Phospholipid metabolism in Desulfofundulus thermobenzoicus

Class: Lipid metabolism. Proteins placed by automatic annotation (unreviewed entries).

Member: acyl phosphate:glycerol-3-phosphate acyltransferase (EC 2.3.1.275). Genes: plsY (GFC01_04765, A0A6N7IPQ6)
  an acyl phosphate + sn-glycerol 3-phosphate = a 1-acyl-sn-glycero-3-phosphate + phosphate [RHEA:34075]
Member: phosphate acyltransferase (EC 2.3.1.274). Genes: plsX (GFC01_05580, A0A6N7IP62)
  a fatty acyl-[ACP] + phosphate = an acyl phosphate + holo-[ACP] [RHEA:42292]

* * *

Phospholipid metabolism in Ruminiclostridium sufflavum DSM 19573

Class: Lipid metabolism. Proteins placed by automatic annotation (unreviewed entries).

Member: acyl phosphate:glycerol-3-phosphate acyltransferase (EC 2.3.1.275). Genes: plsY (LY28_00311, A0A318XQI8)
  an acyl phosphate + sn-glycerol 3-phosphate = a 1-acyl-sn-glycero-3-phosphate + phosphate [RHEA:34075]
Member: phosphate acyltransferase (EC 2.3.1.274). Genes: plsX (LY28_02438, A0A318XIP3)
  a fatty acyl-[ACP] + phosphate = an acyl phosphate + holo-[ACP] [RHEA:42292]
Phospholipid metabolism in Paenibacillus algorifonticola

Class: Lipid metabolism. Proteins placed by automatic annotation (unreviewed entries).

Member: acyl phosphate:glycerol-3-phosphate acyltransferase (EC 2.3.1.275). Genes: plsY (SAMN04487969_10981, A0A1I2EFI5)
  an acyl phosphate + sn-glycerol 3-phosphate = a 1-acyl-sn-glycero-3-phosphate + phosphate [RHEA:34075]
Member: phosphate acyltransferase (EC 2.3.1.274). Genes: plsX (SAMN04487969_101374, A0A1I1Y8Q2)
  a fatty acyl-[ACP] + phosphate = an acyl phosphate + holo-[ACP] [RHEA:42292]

==

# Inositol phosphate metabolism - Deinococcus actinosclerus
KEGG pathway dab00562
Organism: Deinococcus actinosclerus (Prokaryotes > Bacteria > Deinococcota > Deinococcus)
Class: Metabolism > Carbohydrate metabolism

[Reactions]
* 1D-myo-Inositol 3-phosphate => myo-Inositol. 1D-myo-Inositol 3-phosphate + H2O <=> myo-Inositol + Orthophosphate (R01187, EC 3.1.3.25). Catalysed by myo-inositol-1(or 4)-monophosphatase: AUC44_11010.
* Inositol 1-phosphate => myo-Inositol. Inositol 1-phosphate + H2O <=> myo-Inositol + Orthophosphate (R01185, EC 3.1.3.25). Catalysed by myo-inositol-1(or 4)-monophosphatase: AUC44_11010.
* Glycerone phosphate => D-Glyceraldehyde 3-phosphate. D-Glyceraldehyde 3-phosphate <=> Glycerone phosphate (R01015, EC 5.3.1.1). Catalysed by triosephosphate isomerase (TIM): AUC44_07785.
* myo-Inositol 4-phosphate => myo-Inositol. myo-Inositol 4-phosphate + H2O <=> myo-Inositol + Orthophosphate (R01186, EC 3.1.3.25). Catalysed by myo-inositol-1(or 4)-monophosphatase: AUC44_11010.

• [WHAT THE TASK REQUIRES]:
Restate word for word the lines of the data above, starting at the line containing "1D-myo-Inositol 3-phosphate =>" and ending at the line containing "myo-Inositol 4-phosphate =>", both included, and nothing more.

• [TASK RESULT]:
* 1D-myo-Inositol 3-phosphate => myo-Inositol. 1D-myo-Inositol 3-phosphate + H2O <=> myo-Inositol + Orthophosphate (R01187, EC 3.1.3.25). Catalysed by myo-inositol-1(or 4)-monophosphatase: AUC44_11010.
* Inositol 1-phosphate => myo-Inositol. Inositol 1-phosphate + H2O <=> myo-Inositol + Orthophosphate (R01185, EC 3.1.3.25). Catalysed by myo-inositol-1(or 4)-monophosphatase: AUC44_11010.
* Glycerone phosphate => D-Glyceraldehyde 3-phosphate. D-Glyceraldehyde 3-phosphate <=> Glycerone phosphate (R01015, EC 5.3.1.1). Catalysed by triosephosphate isomerase (TIM): AUC44_07785.
* myo-Inositol 4-phosphate => myo-Inositol. myo-Inositol 4-phosphate + H2O <=> myo-Inositol + Orthophosphate (R01186, EC 3.1.3.25). Catalysed by myo-inositol-1(or 4)-monophosphatase: AUC44_11010.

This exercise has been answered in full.